Use commands that connect the failed request to a pod, GPU, node, and driver signal.

kubectl -n inference get pod -o wide
kubectl -n inference describe pod <pod>
kubectl -n inference logs <pod> --previous
kubectl describe node <gpu-node>
kubectl get events --all-namespaces --sort-by=.lastTimestamp

On the node or in an approved debug workflow:

nvidia-smi
nvidia-smi dmon -s pucvmet
nvidia-smi pmon
dmesg | grep -i xid

In production, prefer controlled debug access and auditability. The important skill is mapping:

request -> model/version -> pod -> container -> GPU UUID/MIG device -> node -> driver/runtime

Question: “A GPU inference service starts crashing with out-of-memory errors. What do you do?”

Answer:

I would first stop the rollout or shift traffic so the incident does not expand. Then I would preserve evidence: previous logs, Kubernetes events, Triton metrics, DCGM, Xid/ECC, recent model/config changes, and request shapes. I would classify the failure: Kubernetes OOMKilled is host memory, CUDA OOM is GPU memory, model load OOM is artifact/config/SKU, and Xid/reset is node health. For an immediate mitigation I would reduce the memory envelope: batch size, instance count, max tokens or context, inflight sequences, or route large requests to a separate pool.

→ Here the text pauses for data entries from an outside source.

  CTP <=> CMP. CTP + H2O <=> CMP + Diphosphate (R00515, EC 3.6.1.65, 3.6.1.9, 3.6.1.-). Catalysed by nucleoside triphosphate diphosphatase: YPDSF_2981; nucleoside triphosphate pyrophosphatase: YPDSF_0275; (d)CTP diphosphatase: YPDSF_0967.
  CMP <=> Cytosine. CMP + H2O <=> Cytosine + D-Ribose 5-phosphate (R00510, EC 3.2.2.10). Catalysed by pyrimidine/purine-5'-nucleotide nucleosidase: YPDSF_1680.
  CMP <=> Cytidine. CMP + H2O <=> Cytidine + Orthophosphate (R00511, EC 3.1.3.5, 3.1.3.-). Catalysed by 5'-nucleotidase: YPDSF_2629; 5'/3'-nucleotidase: YPDSF_3002; pyrimidine 5'-nucleotidase: YPDSF_0847; 5'-nucleotidase / UDP-sugar diphosphatase: YPDSF_2729, YPDSF_2730.
  Cytidine <=> Uridine. Cytidine + H2O <=> Uridine + Ammonia (R01878, EC 3.5.4.5). Catalysed by cytidine deaminase: YPDSF_1462.
  Uracil <=> Cytosine. Cytosine + H2O <=> Uracil + Ammonia (R00974, EC 3.5.4.1). Catalysed by cytosine/creatinine deaminase: YPDSF_0089.
  Cytidine <=> Cytosine. Cytidine + Orthophosphate <=> Cytosine + alpha-D-Ribose 1-phosphate (R02296, EC 2.4.2.2). Catalysed by purine/pyrimidine-nucleoside phosphorylase: YPDSF_2843.
  CMP <=> Cytidine. ATP + Cytidine <=> ADP + CMP (R00513, EC 2.7.1.48). Catalysed by uridine kinase: YPDSF_1452.
  CMP <=> Cytidine. UTP + Cytidine <=> UDP + CMP (R00516). Catalysed by uridine kinase: YPDSF_1452.
  CMP <=> Cytidine. GTP + Cytidine <=> GDP + CMP (R00517, EC 2.7.1.48). Catalysed by uridine kinase: YPDSF_1452.
  CMP <=> Cytidine. dATP + Cytidine <=> dADP + CMP (R01548). Catalysed by uridine kinase: YPDSF_1452.
  CMP <=> Cytidine. dGTP + Cytidine <=> dGDP + CMP (R02091). Catalysed by uridine kinase: YPDSF_1452.
  CMP <=> Cytidine. dCTP + Cytidine <=> dCDP + CMP (R02371). Catalysed by uridine kinase: YPDSF_1452.
  CMP <=> Cytidine. dUTP + Cytidine <=> dUDP + CMP (R02372). Catalysed by uridine kinase: YPDSF_1452.
  CDP <=> CMP. ATP + CMP <=> ADP + CDP (R00512, EC 2.7.4.25). Catalysed by CMP/dCMP kinase: YPDSF_2304.
  dCTP <=> dCMP. dCTP + H2O <=> dCMP + Diphosphate (R01668, EC 3.6.1.65). Catalysed by (d)CTP diphosphatase: YPDSF_0967.
  dCTP <=> dUTP. dCTP + H2O <=> dUTP + Ammonia (R02325, EC 3.5.4.13). Catalysed by dCTP deaminase: YPDSF_1451.
  dUDP <=> dUMP. ATP + dUMP <=> ADP + dUDP (R02098, EC 2.7.4.9). Catalysed by dTMP kinase: YPDSF_1842.
  dUTP <=> UTP. UTP + Formate <=> dUTP + CO2 + H2O (R11635, EC 1.1.98.6). Catalysed by ribonucleoside-triphosphate reductase (formate): YPDSF_3264.
  CTP <=> dCTP. CTP + Formate <=> dCTP + CO2 + H2O (R11636, EC 1.1.98.6). Catalysed by ribonucleoside-triphosphate reductase (formate): YPDSF_3264.
  L-Serine <=> D-Serine (R00589, EC 5.1.1.10). Catalysed by amino-acid racemase: YPDSF_2002; amino-acid racemase: YPDSF_1761.
  L-Serine <=> Dehydroalanine. L-Serine <=> Dehydroalanine + H2O (R00590, EC 4.3.1.17). Catalysed by L-serine dehydratase: YPDSF_1352.
  L-Serine <=> 5,10-Methylenetetrahydromethanopterin. L-Serine + 5,6,7,8-Tetrahydromethanopterin <=> 5,10-Methylenetetrahydromethanopterin + Glycine + H2O (R09099, EC 2.1.2.1). Catalysed by glycine hydroxymethyltransferase: YPDSF_2251.
  Chitobiose <=> N-Acetyl-D-glucosamine. Chitobiose + H2O <=> 2 N-Acetyl-D-glucosamine (R00022, EC 3.2.1.52). Catalysed by beta-N-acetylhexosaminidase: YPDSF_1832; hexosaminidase: YPDSF_2621.
  Uroporphyrinogen I <=> Coproporphyrinogen I. Uroporphyrinogen I <=> Coproporphyrinogen I + 4 CO2 (R04972, EC 4.1.1.37). Catalysed by uroporphyrinogen decarboxylase: YPDSF_3732.
  Heme <=> Heme O. Heme + H2O + trans,trans-Farnesyl diphosphate <=> Heme O + Diphosphate (R07411, EC 2.5.1.141). Catalysed by heme o synthase: YPDSF_2803.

I would validate with the failing shapes and add canary gates for GPU memory headroom, worst-case request shape, and no Xid/ECC anomalies before promoting again.

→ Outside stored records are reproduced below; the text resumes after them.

- Phosphoenolpyruvate <=> Pyruvate. Nucleoside triphosphate + Pyruvate <=> NDP + Phosphoenolpyruvate (R02320, EC 2.7.1.40). Catalysed by pyruvate kinase: pyk.
- 2-Oxoglutarate <=> Succinyl-CoA. 2-Oxoglutarate + CoA + NAD+ <=> Succinyl-CoA + CO2 + NADH + H+ (R08549, EC 1.2.1.105). Catalysed by dihydrolipoyl dehydrogenase: lpdA; 2-oxoglutarate dehydrogenase E2 component (dihydrolipoamide succinyltransferase): HKW67_04355.
- D-Glutamate <=> D-Glutamine. D-Glutamine + H2O <=> D-Glutamate + Ammonia (R01579, EC 3.5.1.2). Catalysed by phosphoribosylformylglycinamidine synthase subunit PurQ / glutaminase: purQ.
- L-Glutamine <=> D-Glutamine (R00579, EC 5.1.1.10). Catalysed by amino-acid racemase: HKW67_20260.
- (3S)-Citramalyl-CoA <=> (S)-2-Methylmalate. Succinyl-CoA + (S)-2-Methylmalate <=> Succinate + (3S)-Citramalyl-CoA (R03154, EC 2.8.3.22). Catalysed by succinyl-CoA:(S)-malate CoA-transferase subunit A: HKW67_06665; succinyl-CoA:(S)-malate CoA-transferase subunit B: HKW67_06660.
- 2-Methylpropanoyl-CoA <=> 2-Methylprop-2-enoyl-CoA. 2-Methylpropanoyl-CoA + Acceptor <=> 2-Methylprop-2-enoyl-CoA + Reduced acceptor (R02661, EC 1.3.8.1). Catalysed by butyryl-CoA dehydrogenase: HKW67_05520, HKW67_07920, HKW67_12285.
- 2-Methylprop-2-enoyl-CoA <=> (S)-3-Hydroxyisobutyryl-CoA. 2-Methylprop-2-enoyl-CoA + H2O <=> (S)-3-Hydroxyisobutyryl-CoA (R04224, EC 4.2.1.17). Catalysed by 3-hydroxyacyl-CoA dehydrogenase / enoyl-CoA hydratase / 3-hydroxybutyryl-CoA epimerase: fadJ.
- Phenylpyruvate <=> 2-Hydroxyphenylacetate. Phenylpyruvate + Oxygen <=> 2-Hydroxyphenylacetate + CO2 (R01372, EC 1.13.11.27). Catalysed by 4-hydroxyphenylpyruvate dioxygenase: hppD.
- D-Phenylalanine <=> Phenylpyruvate. D-Phenylalanine + 2-Oxoglutarate <=> Phenylpyruvate + D-Glutamate (R01582, EC 2.6.1.21). Catalysed by D-alanine transaminase: HKW67_00505.
- 2-Phenylacetamide <=> Phenylacetic acid. 2-Phenylacetamide + H2O <=> Phenylacetic acid + Ammonia (R02540, EC 3.5.1.4). Catalysed by amidase: HKW67_01595, HKW67_02970, HKW67_17230.
- L-Phenylalanine <=> 2-Phenylacetamide. L-Phenylalanine + Oxygen <=> 2-Phenylacetamide + CO2 (R00698, EC 1.11.1.21). Catalysed by catalase-peroxidase: katG (HKW67_17790).
- L-Phenylalanine <=> Phenethylamine. L-Phenylalanine <=> Phenethylamine + CO2 (R00699, EC 4.1.1.28). Catalysed by aromatic-L-amino-acid/L-tryptophan decarboxylase: HKW67_17125, HKW67_19605.
- Mandelonitrile <=> Prunasin. Prunasin + H2O <=> Mandelonitrile + D-Glucose (R02558, EC 3.2.1.21). Catalysed by beta-glucosidase: HKW67_02140.
- Prunasin <=> Amygdalin. Prunasin + D-Glucose <=> Amygdalin + H2O (R02985, EC 3.2.1.21). Catalysed by beta-glucosidase: HKW67_02140.
- Quercetin <=> Isoquercitrin. Isoquercitrin + H2O <=> Quercetin + beta-D-Glucose (R13065, EC 3.2.1.21). Catalysed by beta-glucosidase: HKW67_02140.
- 4-Coumaryl alcohol <=> p-Hydroxyphenyl lignin (R04007, EC 1.11.1.21). Catalysed by catalase-peroxidase: katG.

Question: “How do you keep GPUs as busy as possible?”

Answer:

I optimize for goodput within SLO, not utilization alone. I would measure queue time, compute time, SM utilization, memory bandwidth, GPU memory, H2D/D2H copies, CPU preprocessing, and p99. If the GPU is idle while latency is high, I look for CPU, tokenizer, serialization, network, or batching gaps. If the GPU is busy and p99 is healthy, I track headroom and cost. If the GPU is busy and p99 is bad, I scale, isolate workload classes, or tighten admission. The levers are dynamic batching, queue delay, preferred batch sizes, model instance count, TensorRT profiles, precision, inflight batching for LLMs, shared memory/gRPC, and separate pools for different shapes.

The differentiator is tying accelerator metrics to customer outcomes:

I do not trust a GPU dashboard unless I can connect it to model version, pod, tenant class, request shape, p99, error rate, and cost per successful inference. Otherwise I only know the GPU is hot, not whether the platform is healthy.